Karl Popper on falsifiability:
A property of any proposition for which it is possible to specify a set of circumstances the occurrence of which would demonstrate that the proposition is false. Falsifiability is the crucial feature of scientific hypotheses: beliefs that can never be tested against the empirical evidence are dogmatic.
Bertrand Russell’s teapot:
If I were to suggest that between the Earth and Mars there is a china teapot revolving about the sun in an elliptical orbit, nobody would be able to disprove my assertion provided I were careful to add that the teapot is too small to be revealed even by our most powerful telescopes. But if I were to go on to say that, since my assertion cannot be disproved, it is an intolerable presumption on the part of human reason to doubt it, I should rightly be thought to be talking nonsense.

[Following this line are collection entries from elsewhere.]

Paper: PMC10730979
Source: Rummagene, which extracts columns of genes from supplementary tables. Genes are given as human symbols even where the study used another organism, and not in the table's order.

Column: SRT-29-e13536-s001.docx-0-S100A9
Caption: are significantly separated, indicating that the outcomes were reliable. Two hundred seventy‐one co‐DEGs (Table **S1**)  Supporting Information  Click here for additional data file
Genes (49): ACSF2, AKR1B10, BCL2A1, CD274, CLDN8, COBL, CSTA, CXCL10, CXCL9, CXCR2, GBP1, GPR15LG, GZMB, IFI27, IFI44, IFI6, ISG15, KLK10, KLK6, KYNU, LAMP3, LCN2, LDLRAD3, LRG1, LRP8, LYN, LYZ, MMP12, PARP9, PDZK1IP1, PHYH, PI3, PPARGC1A, PRDM1, RGMB, S100A12, S100A8, SLAMF7, SLC6A14, SLC7A11, SLC7A5, STAT1, TCN1, TGFBI, TIGAR, TRIM22, UBE2L6, VNN1, WNT5A

Column: SRT-29-e13536-s001.docx-0-GBP5
Caption: are significantly separated, indicating that the outcomes were reliable. Two hundred seventy‐one co‐DEGs (Table **S1**)  Supporting Information  Click here for additional data file
Genes (49): ABCC1, ADD3, AKAP19, AQP9, ARMCX3, BCL6, CALHM6, CARD6, CASP1, CBR3, CCN1, CFB, CLDN1, CNGA1, COTL1, CSF2RB, CXCL1, DHRS9, DUSP10, FBXO6, FKBP11, FOS, FOXQ1, GCNT2, HPGDS, HSD17B2, IGFBP5, ISG20, MATCAP2, MMP7, MMP9, NR4A2, P2RY1, PTGR1, RAB31, RNF128, RPL22L1, SAMSN1, SATB2, SEMA6A, SLC22A5, SLC26A2, SNX10, SRD5A3, TDP2, TLCD4, TUBB6, TYMP, WARS1

Column: SRT-29-e13536-s001.docx-0-TSPAN7
Caption: are significantly separated, indicating that the outcomes were reliable. Two hundred seventy‐one co‐DEGs (Table **S1**)  Supporting Information  Click here for additional data file
Genes (49): ABCD3, ACOX2, ACSL4, ADAMTS1, ADM, ANKRD22, APOL1, CAV1, CCL18, CCL20, CD55, CDC25B, CDH3, CHP2, CNTN4, CRELD2, CYP2J2, DEPDC7, EGR1, FCGR3B, GIPC2, HCLS1, HMGCS2, HSD11B2, IDO1, IL1B, INHBA, IRF1, LAMB2, LYPD6B, ME1, MNDA, MYEOV, NLRC5, PCK2, PFKFB3, PIM3, PLEK, PSMB8, RAPGEFL1, RNF24, SAMD9L, SLPI, STEAP4, TLR2, TNIP3, TRIB2, TWIST1, VSNL1

Column: SRT-29-e13536-s001.docx-0-GNA15
Caption: are significantly separated, indicating that the outcomes were reliable. Two hundred seventy‐one co‐DEGs (Table **S1**)  Supporting Information  Click here for additional data file
Genes (48): ABCA5, ACSL1, ADGRL4, ALDOC, BATF2, BGN, CCL4, CCN2, CEACAM6, CLIC6, CXCL11, CYP4F2, DDIT4, ECSCR, ERRFI1, FHL2, FMO5, GBP4, GRAMD1C, HYAL1, IER3, LAMC1, LGALS2, LILRB2, LIPG, MAFF, MT1X, MUC1, NCF2, PDE4B, PFN2, PI15, PMEPA1, PSAT1, PSMB9, QPCT, RGS18, SCIN, SELENBP1, SELENOM, SELL, SLAMF8, SLC13A2, SLC2A3, SLC44A5, STC1, TAP1, TLR8

Column: SRT-29-e13536-s001.docx-0-GEM
Caption: are significantly separated, indicating that the outcomes were reliable. Two hundred seventy‐one co‐DEGs (Table **S1**)  Supporting Information  Click here for additional data file
Genes (49): ADAMTS5, AEBP1, APLNR, C1orf54, CARD16, CASP5, CDHR1, CLEC4A, CRIP1, CXCL2, CYP2S1, DNAJB9, EDNRA, FCER1G, FMO1, FOXD1, GMFG, GNLY, GPR171, HOXA5, HSD17B11, HSD3B1, IL1RN, ITGB2, LPL, MAOA, MGP, MICB, MMP1, MXRA5, NAMPT, NEURL1B, NFKBIZ, PDZK1, PECAM1, PHLDA1, PRKAR2B, RHOU, SCUBE2, SERPING1, SLC16A9, SLC1A1, SLC23A1, TDO2, TENT5C, TNFSF13B, ZCCHC24, ZNF439, ZNF521

Column: SRT-29-e13536-s001.docx-0-IL6
Caption: are significantly separated, indicating that the outcomes were reliable. Two hundred seventy‐one co‐DEGs (Table **S1**)  Supporting Information  Click here for additional data file
Genes (20): C3, DUSP4, EPHA2, EPHX2, G0S2, GREM1, LAIR2, LGALS1, MEOX1, NOS2, P2RY13, PCK1, PLAU, PRRX1, PTGS2, SELE, SERPINA3, SPARC, THY1, ZG16B

Column: SRT-29-e13536.nxml--Name
Caption: network (Figure 3B). Top 50 hub genes identified by MCC were shown in Table **2**  Top 50 hub genes in network ranked by maximal clique centrality methodIDO1TNFSF13BMMP1ITGB2CCL18LCN2GBP5S100A12S100A9S100A8LILRB2MNDAFOSNCF2ISG15GBP1MMP7MMP12CTGFPLAUAQP9ISG20IFI44IFI6IFI27
Genes (25): CASP1, CCL20, CCL4, CD274, CXCL1, CXCL10, CXCL11, CXCL2, CXCL9, CXCR2, FCGR3B, GZMB, IL1B, IL1RN, IL6, IRF1, MMP9, NOS2, PECAM1, PTGS2, SELE, SELL, STAT1, TLR2, TLR8

Column: SRT-29-e13536.nxml--Name_1
Genes (25): AQP9, CCL18, CCN2, FOS, GBP1, GBP5, IDO1, IFI27, IFI44, IFI6, ISG15, ISG20, ITGB2, LCN2, LILRB2, MMP1, MMP12, MMP7, MNDA, NCF2, PLAU, S100A12, S100A8, S100A9, TNFSF13B
Paper: PMC6685516
Gene lists read by software from the paper's tables and supplementary files (Rummagene). Names were converted to human gene symbols, whatever the organism studied; row order is not kept.

Column: koni-08-09-1638210.nxml--Baseline
Caption: CD5 (p = .0002) and Flt3L (p = .03) compared to the healthy controls (**Table 3**)  Protein levels were expressed as Normalized Protein eXpression (NPX) values, an arbitrary unit on log2-scale, and shown here as median values for each studied groupuPAMCP-1TRAILCST5OSMFGF-5CD5Flt3LCCL28DNERCX3CL1TWEAK3 months12 months
Genes (9): CCL2, CCL28, CD5, CST5, CX3CL1, DNER, OSM, TNFSF10, TNFSF12
Paper: PMC8261504 (part 24 of 183)
Source: Rummagene, which extracts columns of genes from supplementary tables. Genes are given as human symbols even where the study used another organism, and not in the table's order.

Column: ADVS-8-2101458-s013.xlsx-S_Table_8_3_GSE21032-Unnamed_36
Caption: Supporting Table 8.3  Click here for additional data file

If, however, the existence of such a teapot were affirmed in ancient books, taught as the sacred truth every Sunday, and instilled into the minds of children at school, hesitation to believe in its existence would become a mark of eccentricity and entitle the doubter to the attentions of the psychiatrist in an enlightened age or of the Inquisitor in an earlier time.
If there is no way of proving something wrong, it’s not science. And if you can’t prove something wrong, that doesn’t make it right. Can you think of prime fat contemporary examples of both of these? I certainly can.